◆ Task objective
Find the line with "in Novilysobacter ciconiae" in the entries below, then reproduce it and every line after it down to and including the line with "dxr (INQ41_09380, A0A7S6UEP5)", exactly.

◆ Information given
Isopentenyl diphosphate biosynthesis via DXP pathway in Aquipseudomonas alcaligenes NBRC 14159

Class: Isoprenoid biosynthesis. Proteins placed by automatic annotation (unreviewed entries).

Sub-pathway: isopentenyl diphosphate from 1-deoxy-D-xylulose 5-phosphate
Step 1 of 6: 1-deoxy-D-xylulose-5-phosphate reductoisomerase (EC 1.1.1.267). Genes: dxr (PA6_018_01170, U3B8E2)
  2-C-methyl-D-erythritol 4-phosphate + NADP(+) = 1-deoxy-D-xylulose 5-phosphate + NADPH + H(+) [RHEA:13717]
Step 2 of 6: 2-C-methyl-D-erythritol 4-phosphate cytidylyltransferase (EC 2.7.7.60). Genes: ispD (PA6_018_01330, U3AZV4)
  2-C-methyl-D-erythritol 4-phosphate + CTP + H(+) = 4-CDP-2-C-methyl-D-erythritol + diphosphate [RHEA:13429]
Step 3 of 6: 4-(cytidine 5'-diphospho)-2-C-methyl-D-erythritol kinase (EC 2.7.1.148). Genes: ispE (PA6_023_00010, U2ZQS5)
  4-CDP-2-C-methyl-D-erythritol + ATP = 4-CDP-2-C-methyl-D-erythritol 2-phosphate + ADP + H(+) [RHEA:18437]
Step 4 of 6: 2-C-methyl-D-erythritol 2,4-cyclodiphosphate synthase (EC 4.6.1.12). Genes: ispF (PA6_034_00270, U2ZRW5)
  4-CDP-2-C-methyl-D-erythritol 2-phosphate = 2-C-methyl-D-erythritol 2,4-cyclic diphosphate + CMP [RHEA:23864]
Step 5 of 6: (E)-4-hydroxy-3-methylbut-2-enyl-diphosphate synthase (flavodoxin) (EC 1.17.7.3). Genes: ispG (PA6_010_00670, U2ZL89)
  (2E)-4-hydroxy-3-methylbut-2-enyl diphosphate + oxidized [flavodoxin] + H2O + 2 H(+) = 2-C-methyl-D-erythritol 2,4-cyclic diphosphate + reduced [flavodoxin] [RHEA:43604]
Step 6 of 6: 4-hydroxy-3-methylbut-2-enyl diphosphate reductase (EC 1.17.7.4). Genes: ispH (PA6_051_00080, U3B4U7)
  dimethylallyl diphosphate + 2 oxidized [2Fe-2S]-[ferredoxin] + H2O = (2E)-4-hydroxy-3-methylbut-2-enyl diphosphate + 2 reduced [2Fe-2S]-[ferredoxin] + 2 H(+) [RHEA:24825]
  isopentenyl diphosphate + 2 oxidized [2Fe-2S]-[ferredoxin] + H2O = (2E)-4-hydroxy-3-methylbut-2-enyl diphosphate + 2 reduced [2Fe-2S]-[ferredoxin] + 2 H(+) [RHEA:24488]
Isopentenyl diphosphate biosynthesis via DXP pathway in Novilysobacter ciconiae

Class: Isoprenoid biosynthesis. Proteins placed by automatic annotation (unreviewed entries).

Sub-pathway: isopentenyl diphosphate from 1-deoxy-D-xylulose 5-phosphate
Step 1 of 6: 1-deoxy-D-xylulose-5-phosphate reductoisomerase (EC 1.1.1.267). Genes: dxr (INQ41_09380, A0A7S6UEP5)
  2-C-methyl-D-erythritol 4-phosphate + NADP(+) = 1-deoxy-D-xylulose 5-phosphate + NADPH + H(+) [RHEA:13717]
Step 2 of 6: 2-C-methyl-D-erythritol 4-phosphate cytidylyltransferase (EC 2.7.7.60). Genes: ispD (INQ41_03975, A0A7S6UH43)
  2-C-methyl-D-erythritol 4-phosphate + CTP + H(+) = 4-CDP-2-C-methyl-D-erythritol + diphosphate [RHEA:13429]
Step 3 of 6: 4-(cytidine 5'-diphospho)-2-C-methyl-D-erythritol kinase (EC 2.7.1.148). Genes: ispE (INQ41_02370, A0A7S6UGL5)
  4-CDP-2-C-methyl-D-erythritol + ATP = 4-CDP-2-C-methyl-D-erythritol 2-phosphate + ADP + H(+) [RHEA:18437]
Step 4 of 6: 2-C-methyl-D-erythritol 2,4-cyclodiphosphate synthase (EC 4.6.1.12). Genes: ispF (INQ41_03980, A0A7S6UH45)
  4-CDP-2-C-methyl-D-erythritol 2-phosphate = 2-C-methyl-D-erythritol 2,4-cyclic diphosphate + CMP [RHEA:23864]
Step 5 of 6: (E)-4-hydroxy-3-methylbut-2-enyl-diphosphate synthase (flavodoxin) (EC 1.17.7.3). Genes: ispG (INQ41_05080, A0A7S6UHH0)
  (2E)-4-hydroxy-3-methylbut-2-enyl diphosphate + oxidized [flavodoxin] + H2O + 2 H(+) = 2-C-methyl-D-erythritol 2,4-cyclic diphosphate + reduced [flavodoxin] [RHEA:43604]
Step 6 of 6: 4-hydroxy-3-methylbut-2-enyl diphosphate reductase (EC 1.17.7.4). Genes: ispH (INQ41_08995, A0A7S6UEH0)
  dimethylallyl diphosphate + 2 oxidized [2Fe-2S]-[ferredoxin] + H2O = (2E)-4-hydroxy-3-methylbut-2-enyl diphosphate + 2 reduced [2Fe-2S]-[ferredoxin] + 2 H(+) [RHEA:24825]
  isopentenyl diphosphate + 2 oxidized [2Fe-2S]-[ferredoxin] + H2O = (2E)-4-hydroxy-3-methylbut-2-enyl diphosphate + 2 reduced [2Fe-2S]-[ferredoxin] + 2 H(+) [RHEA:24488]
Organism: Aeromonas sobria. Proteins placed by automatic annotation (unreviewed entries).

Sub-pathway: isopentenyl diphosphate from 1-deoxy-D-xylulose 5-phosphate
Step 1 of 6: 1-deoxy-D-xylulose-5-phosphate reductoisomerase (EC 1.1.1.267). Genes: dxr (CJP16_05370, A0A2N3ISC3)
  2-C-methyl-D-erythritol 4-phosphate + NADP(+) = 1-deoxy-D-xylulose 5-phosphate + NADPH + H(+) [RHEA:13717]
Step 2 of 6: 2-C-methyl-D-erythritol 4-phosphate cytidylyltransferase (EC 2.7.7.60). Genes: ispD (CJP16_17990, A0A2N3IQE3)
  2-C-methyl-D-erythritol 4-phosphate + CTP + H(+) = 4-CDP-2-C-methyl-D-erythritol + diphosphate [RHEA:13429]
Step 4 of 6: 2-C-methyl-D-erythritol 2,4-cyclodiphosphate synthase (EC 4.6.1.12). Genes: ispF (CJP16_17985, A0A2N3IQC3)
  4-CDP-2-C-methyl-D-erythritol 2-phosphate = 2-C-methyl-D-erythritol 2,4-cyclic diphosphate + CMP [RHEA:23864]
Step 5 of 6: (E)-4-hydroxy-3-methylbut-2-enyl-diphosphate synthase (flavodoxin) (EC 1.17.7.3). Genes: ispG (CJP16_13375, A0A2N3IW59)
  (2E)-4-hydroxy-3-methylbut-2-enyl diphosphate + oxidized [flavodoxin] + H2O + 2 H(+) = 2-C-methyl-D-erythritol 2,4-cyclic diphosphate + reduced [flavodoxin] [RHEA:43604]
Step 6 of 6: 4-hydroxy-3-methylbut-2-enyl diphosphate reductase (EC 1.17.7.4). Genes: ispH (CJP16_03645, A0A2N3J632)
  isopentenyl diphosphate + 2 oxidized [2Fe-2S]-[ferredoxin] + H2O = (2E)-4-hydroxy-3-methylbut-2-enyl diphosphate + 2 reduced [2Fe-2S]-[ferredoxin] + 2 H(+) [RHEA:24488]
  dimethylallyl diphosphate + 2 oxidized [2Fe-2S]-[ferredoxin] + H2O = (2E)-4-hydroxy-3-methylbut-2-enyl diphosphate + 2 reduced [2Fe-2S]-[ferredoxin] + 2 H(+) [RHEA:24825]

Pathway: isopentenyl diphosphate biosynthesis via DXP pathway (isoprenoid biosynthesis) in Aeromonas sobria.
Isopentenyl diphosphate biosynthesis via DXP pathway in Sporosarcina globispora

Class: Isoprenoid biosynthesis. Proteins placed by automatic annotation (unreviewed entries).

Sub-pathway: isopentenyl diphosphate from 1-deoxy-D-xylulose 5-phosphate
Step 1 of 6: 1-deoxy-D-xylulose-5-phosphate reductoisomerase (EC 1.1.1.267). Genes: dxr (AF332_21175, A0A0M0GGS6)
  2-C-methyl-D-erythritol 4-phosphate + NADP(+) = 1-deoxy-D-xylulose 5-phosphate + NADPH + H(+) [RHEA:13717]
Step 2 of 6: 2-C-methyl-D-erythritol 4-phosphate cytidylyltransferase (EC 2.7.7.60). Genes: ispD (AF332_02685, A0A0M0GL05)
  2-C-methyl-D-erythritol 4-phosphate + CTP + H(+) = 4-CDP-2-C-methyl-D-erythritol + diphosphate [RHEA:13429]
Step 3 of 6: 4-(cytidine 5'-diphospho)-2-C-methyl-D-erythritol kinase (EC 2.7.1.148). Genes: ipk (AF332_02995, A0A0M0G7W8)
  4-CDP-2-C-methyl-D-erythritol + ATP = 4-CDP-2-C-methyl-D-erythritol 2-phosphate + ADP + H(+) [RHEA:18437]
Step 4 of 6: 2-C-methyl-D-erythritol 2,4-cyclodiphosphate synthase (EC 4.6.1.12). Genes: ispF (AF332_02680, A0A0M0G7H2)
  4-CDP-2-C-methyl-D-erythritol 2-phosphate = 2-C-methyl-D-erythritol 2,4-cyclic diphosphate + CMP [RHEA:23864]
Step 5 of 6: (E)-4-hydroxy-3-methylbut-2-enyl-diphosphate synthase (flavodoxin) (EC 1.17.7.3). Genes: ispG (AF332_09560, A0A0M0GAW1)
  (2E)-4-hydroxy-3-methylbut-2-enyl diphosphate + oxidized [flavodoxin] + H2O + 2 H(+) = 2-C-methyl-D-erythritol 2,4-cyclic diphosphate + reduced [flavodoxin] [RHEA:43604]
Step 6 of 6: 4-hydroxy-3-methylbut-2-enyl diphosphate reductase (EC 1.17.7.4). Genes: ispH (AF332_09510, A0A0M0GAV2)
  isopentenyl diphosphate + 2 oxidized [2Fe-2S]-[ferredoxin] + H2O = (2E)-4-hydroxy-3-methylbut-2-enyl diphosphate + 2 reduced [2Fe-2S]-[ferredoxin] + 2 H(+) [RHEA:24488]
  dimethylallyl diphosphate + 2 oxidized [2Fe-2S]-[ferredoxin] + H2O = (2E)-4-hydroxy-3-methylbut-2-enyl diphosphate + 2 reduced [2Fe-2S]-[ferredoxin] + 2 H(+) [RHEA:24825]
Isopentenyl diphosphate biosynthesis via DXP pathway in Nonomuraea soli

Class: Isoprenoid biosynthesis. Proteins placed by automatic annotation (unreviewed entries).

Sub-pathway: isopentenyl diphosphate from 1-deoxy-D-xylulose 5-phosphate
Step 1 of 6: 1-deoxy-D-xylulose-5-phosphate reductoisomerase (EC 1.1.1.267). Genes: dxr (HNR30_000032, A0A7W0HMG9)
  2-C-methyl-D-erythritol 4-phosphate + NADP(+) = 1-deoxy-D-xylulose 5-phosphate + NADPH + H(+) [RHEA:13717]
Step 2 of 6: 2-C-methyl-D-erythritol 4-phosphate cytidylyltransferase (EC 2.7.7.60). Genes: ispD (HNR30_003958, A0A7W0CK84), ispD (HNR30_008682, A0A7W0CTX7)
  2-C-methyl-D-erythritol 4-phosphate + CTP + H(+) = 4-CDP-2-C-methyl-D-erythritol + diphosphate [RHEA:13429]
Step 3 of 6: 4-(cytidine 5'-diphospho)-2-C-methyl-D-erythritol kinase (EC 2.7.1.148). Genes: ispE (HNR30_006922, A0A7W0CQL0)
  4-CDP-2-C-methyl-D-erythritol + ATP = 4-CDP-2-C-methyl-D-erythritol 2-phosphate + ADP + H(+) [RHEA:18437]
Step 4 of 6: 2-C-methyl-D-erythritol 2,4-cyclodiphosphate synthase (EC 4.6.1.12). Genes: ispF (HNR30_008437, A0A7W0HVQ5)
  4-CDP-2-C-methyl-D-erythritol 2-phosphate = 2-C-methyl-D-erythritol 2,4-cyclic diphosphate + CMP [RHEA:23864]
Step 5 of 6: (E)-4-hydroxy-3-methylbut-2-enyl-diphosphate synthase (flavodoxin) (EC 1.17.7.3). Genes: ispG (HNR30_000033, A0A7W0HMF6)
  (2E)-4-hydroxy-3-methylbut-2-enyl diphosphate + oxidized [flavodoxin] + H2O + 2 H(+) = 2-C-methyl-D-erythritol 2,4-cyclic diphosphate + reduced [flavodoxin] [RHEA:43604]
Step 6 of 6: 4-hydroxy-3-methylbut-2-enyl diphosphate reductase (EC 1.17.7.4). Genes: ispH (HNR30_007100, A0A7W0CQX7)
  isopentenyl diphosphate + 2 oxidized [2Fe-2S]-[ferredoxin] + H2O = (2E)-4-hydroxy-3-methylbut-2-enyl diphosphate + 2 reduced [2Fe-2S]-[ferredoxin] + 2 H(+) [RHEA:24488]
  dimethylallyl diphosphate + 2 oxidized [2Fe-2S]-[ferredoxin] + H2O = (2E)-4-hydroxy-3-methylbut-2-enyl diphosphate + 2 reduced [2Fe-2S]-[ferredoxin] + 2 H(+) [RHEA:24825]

◆ Task answer
Isopentenyl diphosphate biosynthesis via DXP pathway in Novilysobacter ciconiae

Class: Isoprenoid biosynthesis. Proteins placed by automatic annotation (unreviewed entries).

Sub-pathway: isopentenyl diphosphate from 1-deoxy-D-xylulose 5-phosphate
Step 1 of 6: 1-deoxy-D-xylulose-5-phosphate reductoisomerase (EC 1.1.1.267). Genes: dxr (INQ41_09380, A0A7S6UEP5)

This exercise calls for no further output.